3.2. Challenges and Solutions

Although both the two-stage paradigm and post-processing could lead to a boost in performance, they are time consuming and computationally expensive. For example, the algorithm in [11] needed 12 s to process a video frame, Caelles et al. [13] processed a video frame in 9 s, which are far from the time demands of real-time applications. Handling VOS problems with the two-stage paradigm and post-processing could result in a large number of parameters of models and require GPUs with large memory to train models.

The purpose of this work is to improve efficiency while ensuring the accuracy of segmentation. To speed up the process of segmenting video objects, the proposed method abandons the online fine-tuning stage. Instead, we propose a one-phase method, which only demands one forward pass through the symmetry encoder-decoder network to process each frame. Furthermore, we design an attention module to improve accuracy. The attention module emphasizes the weight of the specific object, assisting the network to learn knowledge of the target object, which will be described in the next section.

4. Network Architecture

The presented model is a symmetry encoder-decoder structure that is capable of handling four inputs and generating a segmentation mask. Figure 3 shows the architecture of SAVOS. An encoder with two symmetry branches, a global convolution block, and a decoder comprise SAVOS. The network was designed to be fully convolutional, being able to deal with arbitrary input image size and produce a sharp segmentation mask. Given a reference frame and its corresponding ground-truth mask, SAVOS aims to segment automatically the foreground object through the entire video. The key idea of SAVOS is to take advantage of both the annotated reference frame and the previous mask estimation to predict the object mask in the current frame in a deep network. The network matches the appearance of the reference frame and the current frame to detect the target object. Meanwhile, the previous mask is tracked by referencing the previous object mask in the current video frame.

4.1. Symmetry Encoder

We adopted the concept of “symmetry”, which emphasizes the networks that are not only the architecture of the subnetworks are identical, but the weights have to be shared among them. In this work, the encoder was designed to have two branches, which share the same architecture and the weights. In Figure 3, the encoder contains two symmetry branches: a reference branch and a target branch, between which the filter weights are shared. Inputs to the reference branch consisted of the first frame of the video (as the reference frame) and its corresponding ground-truth mask. Meanwhile, a current frame and a guidance mask corresponding to the previous frame served as inputs to the target branch. The video frame and the mask were concatenated along the channel axis and then input into the symmetry encoder. The symmetry encoder maps its two branch data into the same feature space.

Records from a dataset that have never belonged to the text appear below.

AGORA2 Bacillus cereus VD048: Tyrosine metabolism
Organism: Bacillus cereus VD048
9 reactions and 46 genes.

1. 3, 4-Dihydroxyphenylethyleneglycol:NAD+ Oxidoreductase, EC 1.1.1.1
   3,4-Dihydroxymandelaldehyde + H+ + NADH <=> 3,4-Dihydroxyphenylethyleneglycol + NAD+  (cytosol)
   Genes: IIG_RS02615 or WP_002165322.1 or IIG_RS11185 or WP_002165894.1 or IIG_RS13270 or WP_002014240.1 or WP_002013180.1

2. 3-Maleylpyruvate cis-trans-isomerase
   Maleylpyruvate <=> 3-Fumarylpyruvate  (cytosol)
   Genes: WP_002011303.1 or WP_002012625.1 or WP_002011114.1

3. prephenate dehydrogenase, EC 1.3.1.12
   NAD+ + Prephenate => 3-(4-hydroxyphenyl)pyruvate + CO2 + NADH  (cytosol)
   Genes: 1053226.3.2031_15.peg

4. 4-Hydroxyphenylpyruvate:Oxygen Oxidoreductase, EC 1.13.11.27
   3-(4-hydroxyphenyl)pyruvate + O2 => CO2 + homogentisate  (cytosol)
   Genes: (IIG_RS28430 or WP_002124802.1) or (IIG_RS28430 or WP_002124802.1)

5. Homogentisate:Oxygen 1, 2-Oxidoreductase (Decyclizing), EC 1.13.11.5
   homogentisate + O2 => 4-maleylacetoacetate + H+  (cytosol)
   Genes: WP_002167132.1 or IIG_RS28420

6. 4-Hydroxyphenylpyruvate:oxygen oxidoreductase (decarboxylating)
   2 3-(4-hydroxyphenyl)pyruvate + O2 => 2 4-hydroxyphenylacetate + 2 CO2  (cytosol)
   Genes: WP_002012802.1

7. Tyrosine Transaminase, EC 2.6.1.1, 2.6.1.5, 2.6.1.57, 2.6.1.9
   2-Oxoglutarate + L-tyrosine <=> 3-(4-hydroxyphenyl)pyruvate + L-glutamate  (cytosol)
   Genes: 1053226.3.1180_21.peg or 1053226.3.1675_21.peg or 1053226.3.1918_21.peg or 1053226.3.2030_17_20.peg or 1053226.3.2030_17_20.peg or 1053226.3.2250_21.peg or 1053226.3.2304_21.peg or 1053226.3.2376_21.peg or 1053226.3.2386_21.peg or 1053226.3.2933_21.peg or 1053226.3.3351_16_21.peg or 1053226.3.3351_16_21.peg or 1053226.3.3380_17_20.peg or 1053226.3.3380_17_20.peg or 1053226.3.4848_21.peg or 1053226.3.4853_21.peg or 1053226.3.5164_21.peg or 1053226.3.5391_21.peg

8. PrephenateNADP+ oxidoreductase(decarboxylating), EC 1.3.1.13
   NADP+ + Prephenate => 3-(4-hydroxyphenyl)pyruvate + CO2 + NADPH  (cytosol)
   Genes: IIG_RS09960 or WP_002131144.1

9. ATP:[protein]-L-tyrosine O-phosphotransferase (receptor-type)
   ATP + H+ + Protein tyrosine <=> Protein Tyrosine Phosphate + ADP  (cytosol)
   Genes: WP_002009887.1 or WP_002166388.1 or WP_002166485.1 or WP_002010850.1 or WP_002014076.1 or WP_002165972.1 or WP_033710049.1 or WP_002011151.1 or WP_002165543.1 or WP_002128109.1 or WP_002015311.1 or WP_002164923.1 or WP_002125347.1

ResNet50 [20] was used as the encoder backbone and modified to take a four-channel tensor as the input. We initialized the network weights from the ImageNet [53] pre-trained model and gave the newly-added filters random initialization.

4.2. Global Convolution Block

The outputs of the encoder were concatenated to be the input of the global convolution block, which was able to localize the target object accurately by matching the global feature of the reference and target branches. We used the global convolution network module in [54]. This module combines $1\times k+k\times 1$ and $k\times 1+1\times k$ convolution layers to enlarge the receptive field. Note that batch normalization [55] was removed in this work.

4.3. Decoder

The output of the global convolution block and features in the target encoder branch via skip-connections served as inputs to the decoder to produce a segmentation mask. To fuse features of different scales efficiently, we used the attention module to be the building block of our decoder. Three attention modules formulated the decoder, which was followed by two layers: a convolution layer and a softmax layer. The finally generated target mask size was 1/4 of the input image size.

The attention module was designed to assist the network to concentrate on regions of interest and learn useful features to segment the foreground object; see Figure 4. Currently, the attention mechanism could be applied to help refine intermediate feature maps in the area of segmentation. Inspired by [56], we incorporated the convolutional block attention module to obtain attention maps, which were then multiplied by the feature map for further refinement. Given a feature map, channel attention and spatial attention computed the complementary attention, the former focusing on what the target object was and the latter focusing on where the target object was. We exploited finding an efficient location to put the attention module in the network to make the best use of both channel and spatial attention with a simple design.

Given a low-level feature map $F_1\in {\mathbb{R}}^{C_1\times H_1\times W_1}$ and an intermediate feature map $F_2\in {\mathbb{R}}^{C_2\times H_2\times W_2}$, the attention module inferred an attention map $F\in {\mathbb{R}}^{C\times H\times W}$, which is shown in Figure 4.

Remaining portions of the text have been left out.